(Dataset entries)
***

1. HCO3 equilibration reaction, EC 4.2.1.1
   CO2 + H2O <=> H+ + Bicarbonate  (cytosol)
   Genes: spontaneous
Subsystem: Butanoate metabolism

1. HSDx, EC 1.1.1.3
   L-Homoserine + Nicotinamide adenine dinucleotide <=> L-Aspartate 4-semialdehyde + H+ + Nicotinamide adenine dinucleotide - reduced  (cytosol)
   Genes: WP_074016098.1
2. Threonine aldolase, EC 4.1.2.5
   L-Threonine => Acetaldehyde + Glycine  (cytosol)
   Genes: WP_074016750.1
Subsystem: Glycine, serine, alanine, and threonine metabolism

1. B-ketoacyl synthetase (palmitate, n-C16:0), EC 2.3.1.85
   Acetyl-CoA + 20 H+ + 7 Malonyl-CoA + 14 Nicotinamide adenine dinucleotide phosphate - reduced => 7 CO2 + 8 Coenzyme A + 6 H2O + Hexadecanoate (n-C16:0) + 14 Nicotinamide adenine dinucleotide phosphate  (cytosol)
   Genes: WP_074015815.1 and WP_074015818.1
Subsystem: Fatty acid elongation

1. NAPRTase, EC 2.4.2.11
   H+ + Nicotinate + 5-Phospho-alpha-D-ribose 1-diphosphate => Nicotinate D-ribonucleotide + Diphosphate  (cytosol)
   Genes: WP_074015924.1
Subsystem: Nicotinate and nicotinamide metabolism

1. Nitric oxide reductase (rubredoxin)
   2 H+ + 2 Nitric oxide + 2 Rubredoxin reduced => H2O + Nitrous oxide + 2 Rubredoxin oxidized  (cytosol)
   Genes: WP_074016082.1 and WP_074017112.1
2. Nitrite Reductase (Ubiquinole-8, periplasm)
   3 Ubiquinol-8 [cytosol] + 2 H+ [periplasm] + Nitrite [periplasm] => 3 Ubiquinone-8 [cytosol] + 2 H2O [periplasm] + Ammonium [periplasm]
Subsystem: Nitrogen metabolism

1. Nucleoside-triphosphatase (ATP), EC 3.6.4.9
   ATP + H2O => ADP + H+ + Phosphate  (cytosol)
   Genes: WP_074016433.1 or WP_074016936.1 or WP_074017004.1
2. ATP maintenance requirement, EC 3.6.1.15, 3.6.1.3, 3.6.1.5
   ATP + H2O => ADP + H+ + Phosphate  (cytosol)
   Genes: spontaneous
Subsystem: Biomass and maintenance functions

1. Nitrite Reductase (hydroxylamine forming)
   5 H+ + Nitrite + 2 Ferredoxin (reduced form 4:2) => H2O + 2 Ferredoxin (oxidized form 4:2) + Hydroxylamine  (cytosol)
   Genes: WP_074016875.1 and WP_074016876.1 and WP_074016877.1
Subsystem: Nitrate Reduction Pathway

1. Pyridoxal-5-phosphate synthase
   Glyceraldehyde 3-phosphate + L-Glutamine + Alpha-D-Ribose 5-phosphate => L-Glutamate + H+ + 3 H2O + Phosphate + Pyridoxal 5'-phosphate  (cytosol)
2. Ornithine transacetylase, EC 2.3.1.35
   N2-Acetyl-L-ornithine + L-Glutamate <=> N-Acetyl-L-glutamate + Ornithine  (cytosol)
   Genes: WP_074016375.1
Subsystem: Amino Acid Metabolism

1. Pyruvate carboxylase, EC 6.4.1.1
   ATP + Bicarbonate + Pyruvate => ADP + H+ + Oxaloacetate + Phosphate  (cytosol)
   Genes: WP_074016840.1
2. Pyruvate dehydrogenase (dihydrolipoamide dehydrogenase) reversible, EC 1.8.1.4
   Nicotinamide adenine dinucleotide + Dihydrolipoamide => H+ + Nicotinamide adenine dinucleotide - reduced + Lipoamide  (cytosol)
   Genes: WP_074016617.1
Subsystem: TCA cycle

1. Pyruvate dehydrogenase (lipoamide), EC 1.2.4.1
   H+ + Pyruvate + Lipoamide => CO2 + S-Acetyldihydrolipoamide  (cytosol)
   Genes: WP_074016617.1
2. Pyruvate dehydrogenase (dihydrolipoamide) reversible, EC 2.3.1.12
   Coenzyme A + S-Acetyldihydrolipoamide <=> Acetyl-CoA + Dihydrolipoamide  (cytosol)
Subsystem: Gluconeogenesis

1. Phenylacetyl-CoA oxygenase/reductase
   H2 + O2 + Phenylacetyl-CoA => 1,2-Dihydroxy-1,2-dihydrophenylacetyl-CoA  (cytosol)
Subsystem: Phenylalanine metabolism

1. Purine nucleoside phosphorylase, EC 2.4.2.1
   Phosphate + N Ribosylnicotinamide C11H15N2O5 <=> H+ + Nicotinamide + Alpha-D-Ribose 1-phosphate  (cytosol)
   Genes: WP_074015905.1
Subsystem: NAD Metabolism

1. Propionyl-CoA carboxylase, EC 6.4.1.3
   ATP + Bicarbonate + Propanoyl-CoA => ADP + H+ + (S)-Methylmalonyl-CoA + Phosphate  (cytosol)
   Genes: WP_074016844.1
Subsystem: Propanoate metabolism

1. Pyridoxine oxidase, EC 1.4.3.5
   O2 + Pyridoxine => Hydrogen peroxide + Pyridoxal  (cytosol)
Subsystem: Vitamin B6 metabolism

1. Ribitol transport in via proton symporter
   H+ [extracellular space] + Ribitol [extracellular space] => H+ [cytosol] + Ribitol [cytosol]
2. Ribitol dehydrogenase, EC 1.1.1.56
   Nicotinamide adenine dinucleotide + Ribitol <=> H+ + Nicotinamide adenine dinucleotide - reduced + D-Ribulose  (cytosol)
Subsystem: Pentose and glucuronate interconversions

1. D sorbitol dehydrogenase  D fructose producing, EC 1.1.1.15
   Nicotinamide adenine dinucleotide + D-Sorbitol => D-Fructose + H+ + Nicotinamide adenine dinucleotide - reduced  (cytosol)
Subsystem: Fructose and mannose metabolism

1. D sorbitol transport in via proton symport
   H+ [extracellular space] + D-Sorbitol [extracellular space] => H+ [cytosol] + D-Sorbitol [cytosol]
   Genes: WP_074017186.1
Subsystem: Secondary transporters

1. Serine-pyruvate aminotransferase, EC 2.6.1.51
   Pyruvate + L-Serine <=> L-Alanine + Hydroxypyruvate  (cytosol)
Subsystem: Alanine, aspartate and glutamate metabolism

1. Succinyl-coA reductase (NADPH), EC 1.2.1.76
   H+ + Nicotinamide adenine dinucleotide phosphate - reduced + Succinyl-CoA <=> Coenzyme A + Nicotinamide adenine dinucleotide phosphate + Succinic semialdehyde  (cytosol)
Subsystem: Oxidoreduction of electron transfer metabolites

1. Succinate transport via ABC system
   ATP [cytosol] + H2O [cytosol] + Succinate [extracellular space] => ADP [cytosol] + H+ [cytosol] + Phosphate [cytosol] + Succinate [cytosol]
   Genes: WP_074017087.1
Subsystem: SUCC transport

1. DTDP-4-dehydrorhamnose reductase, EC 1.1.1.133
   DTDP-L-rhamnose + Nicotinamide adenine dinucleotide phosphate <=> DTDP-4-dehydro-6-deoxy-L-mannose + H+ + Nicotinamide adenine dinucleotide phosphate - reduced  (cytosol)
   Genes: WP_074016667.1
Subsystem: Lipopolysaccharide biosynthesis

1. Tryptophan transaminase, EC 2.6.1.27
   2-Oxoglutarate + L-Tryptophan <=> L-Glutamate + Indolepyruvate  (cytosol)
   Genes: WP_074015867.1 or WP_074015904.1 or WP_074017237.1
Subsystem: Tryptophan metabolism

1. UDP-N-acetyl-D-glucosamine 2-epimerase (Hydrolysis), EC 5.1.3.7
   H2O + UDP-N-acetyl-D-glucosamine => N-Acetyl-D-mannosamine + H+ + UDP  (cytosol)
   Genes: WP_074016677.1
Subsystem: Aminosugar metabolism

1. Urease, EC 3.5.1.5
   2 H+ + H2O + Urea => CO2 + 2 Ammonium  (cytosol)
Subsystem: UREA CYCLE

1. Toluene monooxygenase  pWW0, EC 1.14.13, 1.14.13.
   H+ + Nicotinamide adenine dinucleotide - reduced + O2 + Toluene => H2O + Nicotinamide adenine dinucleotide + Benzyl alcohol  (cytosol)
Subsystem: Aromatic Compounds Degradation, Toluene Pathway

***

> Exercise aim
From the records above, reproduce exactly the lines from the one with "Subsystem: Oxidoreduction of" to the one with "1. Urease, EC 3.5.1.5", both included, and no others.

> Exercise result
Subsystem: Oxidoreduction of electron transfer metabolites

1. Succinate transport via ABC system
   ATP [cytosol] + H2O [cytosol] + Succinate [extracellular space] => ADP [cytosol] + H+ [cytosol] + Phosphate [cytosol] + Succinate [cytosol]
   Genes: WP_074017087.1
Subsystem: SUCC transport

1. DTDP-4-dehydrorhamnose reductase, EC 1.1.1.133
   DTDP-L-rhamnose + Nicotinamide adenine dinucleotide phosphate <=> DTDP-4-dehydro-6-deoxy-L-mannose + H+ + Nicotinamide adenine dinucleotide phosphate - reduced  (cytosol)
   Genes: WP_074016667.1
Subsystem: Lipopolysaccharide biosynthesis

1. Tryptophan transaminase, EC 2.6.1.27
   2-Oxoglutarate + L-Tryptophan <=> L-Glutamate + Indolepyruvate  (cytosol)
   Genes: WP_074015867.1 or WP_074015904.1 or WP_074017237.1
Subsystem: Tryptophan metabolism

1. UDP-N-acetyl-D-glucosamine 2-epimerase (Hydrolysis), EC 5.1.3.7
   H2O + UDP-N-acetyl-D-glucosamine => N-Acetyl-D-mannosamine + H+ + UDP  (cytosol)
   Genes: WP_074016677.1
Subsystem: Aminosugar metabolism

1. Urease, EC 3.5.1.5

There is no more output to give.